Immunological detection of pyrazine-2-carboxylic acid for the detection of pyrazinamide resistance in Mycobacterium tuberculosis

Abstract

Pyrazinamide (PZA) susceptibility testing in Mycobacterium tuberculosis (Mtb) is a current area of development and PZA-resistant strains are increasingly prevalent. Previous studies have demonstrated that the detection of pyrazinoic acid (POA), the metabolite produced by the deamidation of PZA, is a good predictor for PZA resistance since a resistant strain would not convert PZA into POA at a critical required rate, whereas a susceptible strain will do, expelling POA to the extracellular environment at a certain rate, and allowing for quantification of this accumulated analyte. In order to quantify POA, an indirect competitive ELISA (icELISA) test using hyperimmune polyclonal rabbit serum against POA was developed: for this purpose, pure POA was first covalently linked to the highly immunogenic Keyhole Limpet Hemocyanine, and inoculated in rabbits. A construct made of bovine serum albumin (BSA) linked to pure POA and fixed at the bottom of wells was used as a competitor against spiked samples and liquid Mtb culture supernatants. When spiked samples (commercial POA alone) were analyzed, the half maximal inhibitory concentration (IC50) was 1.16 mg/mL, the limit of detection 200 μg/mL and the assay was specific (it did not detect PZA, IC50 > 20 mg/mL). However, culture supernatants (7H9-OADC-PANTA medium) disrupted the competition and a proper icELISA curve was not obtainable. We consider that, although we have shown that it is feasible to induce antibodies against POA, matrix effects could damage its analytical usefulness; multiple, upcoming ways to solve this obstacle are suggested.

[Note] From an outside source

Column: mmc3.xlsx-Microglia_marker-genes
Genes (235): A2M ACTB ACTG1 ADAP2 ADGRG1 ADORA3 ALOX5AP APOC1 APOE ARID5A ASAH1 B2M B3GNT5 BCL6 BTG2 C1QA C1QB C1QC C3 C3AR1 C5AR1 CACNA1A CCL2 CCL3 CCL4 CCL4L2 CCL8 CCNL1 CD14 CD63 CD74 CD83 CD9 CDKN1A CEBPB CEBPD CH25H CITED2 CLEC5A CPM CPVL CSRNP1 CST3 CTSB CTSD CX3CR1 CXCL8 CXCR4 CYTH3 DBI DDIT4 DDX3X DHRS7 DHRS9 DNAJB1 DNASE2 DUSP1 EDN1 EEF1A1 EEF1B2 EGR1 EGR2 EGR3 EIF4E ELF1 ELL2 EVI2A FAM53C FCER1G FGL2 FKBP5 FOLR2 FOS FOSB FSCN1 FTL FZD1 GADD45B GAL3ST4 GAPDH GBP2 GIMAP1 GIMAP7 GLDN GNA13 GNAI2 GPN3 GPNMB GPR183 GPR34 GPX1 GSN HAMP HCLS1 HERPUD1 HLA-A HLA-B HLA-C HLA-DPA1 HLA-DPB1 HLA-DQA1 HLA-DQB1 HLA-DRA HLA-DRB1 HLA-DRB5 HSP90AA1 HSP90AB1 HSPA1A HSPA1B HSPA6 HSPA8 HSPB1 HSPH1 HTRA1 ID2 IER2 IER3 IER5 IFI44L IFRD1 IL1A IL1B IL1RN INTS6 IRAK2 ITM2C IVNS1ABP JUNB KCNJ2 KDM6B KLF10 KLF2 KLF6 LAPTM5 LCP1 LGALS9 LHFPL2 LILRA4 LIPA LPL LYVE1 MAF MAFB MARCHF1 MARCKS MCL1 MIDN MYO1E NFKBIA NFKBID NFKBIZ NR4A2 NR4A3 NRIP1 OLR1 OSM OTUD1 P2RY12 PADI2 PDGFB PDK4 PDPN PER1 PLA2G7 PLAUR PLK3 PPP1R15A PPT1 PSAP PTGER4 PTGS2 RAB1A RASGEF1B RGCC RGS1 RGS16 RGS2 RHOB RNASET2 RPL10A RPL14 RPL15 RPL19 RPL23 RPL23A RPL27A RPL28 RPL29 RPL30 RPL31 RPL7 RPL7A RPLP1 RPLP2 RPS12 RPS17 RPS19 RPS27 RPS3A S100A11 SEC14L1 SELPLG SERPINE1 SGK1 SIGLEC8 SKIL SLC11A1 SLC1A3 SLC25A37 SLC44A2 SPP1 SPRY1 SPRY2 SRGN SUCNR1 SVOP TASL TGFBR1 TIPE3 TMEM119 TMIGD3 TMSB4X TNF TNFSF18 TPT1 TREM2 TRIB1 TSC22D2 TSC22D3 VSIG4 WIPF3 XIRP1 YWHAH ZFP36 ZFP36L2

Fig 1. Structural formulas.

Constructs (not to scale) used in the present study. Green dotted lines separate the original components. Acronyms are explained in Table 1. mcKLH being a massive molecule with an estimated weight of 8 million Daltons displays great immunogenicity in an mammal subject (rabbit). In comparison, molecular weight of the rest of reactant molecules is indicated.

Fig 2. Indirect competitive ELISA.

The principle of this assay can be explained as follows: In a positive sample, the POA analyte (purple) competes for rabbit polyclonal antibodies (orange) against synthetic analyte which is attached to BSA (blue, in this study denominated “PLB”). After several washes, a secondary anti-rabbit antibody (dark blue) labeled with horseradish peroxidase (HRP) is added to develop a colorimetric reaction that is inversely proportional to the amount of analyte: Positive samples will show absence of color and negative samples will show full intensity of color.

Fig 3. Optimized icELISA inhibition standard curve.

The Y axis represents the ratio (%) of inhibition, inversely proportional to analyte concentration, where signal is maximal when no analyte is present or bound (B0) and reduced when increasing concentrations of analyte are bound to the BSA linked to POA (PLB) at the bottom of the well (B). Assays performed in triplicate. Data are presented as mean absorbances, and error bars represent SD. A 5 parameter logistic asymmetrical sigmoid curve was fitted with R2 = 0.9995. The X axis is displayed as log2 transformed.

Fig 4. Reproducibility.

Multiple inhibition curves showed inter-assay and inter-aliquot consistency when POA alone in liquid phase (no culture medium) was used. Inset: Representative bar chart showing that post immunization serum was highly reactive versus pre immunization against PLB, in a consistent manner, indicating a strong response (ratio = 1:49).

Fig 5. icELISA of POA in culture medium.

7H9-OADC-PANTA medium was used as reaction medium, where the orange line depicts raw ODs and the blue line represents B/B0 ratios (similar to Fig 4). The dotted blue line marks the B/B0 ratio of 1.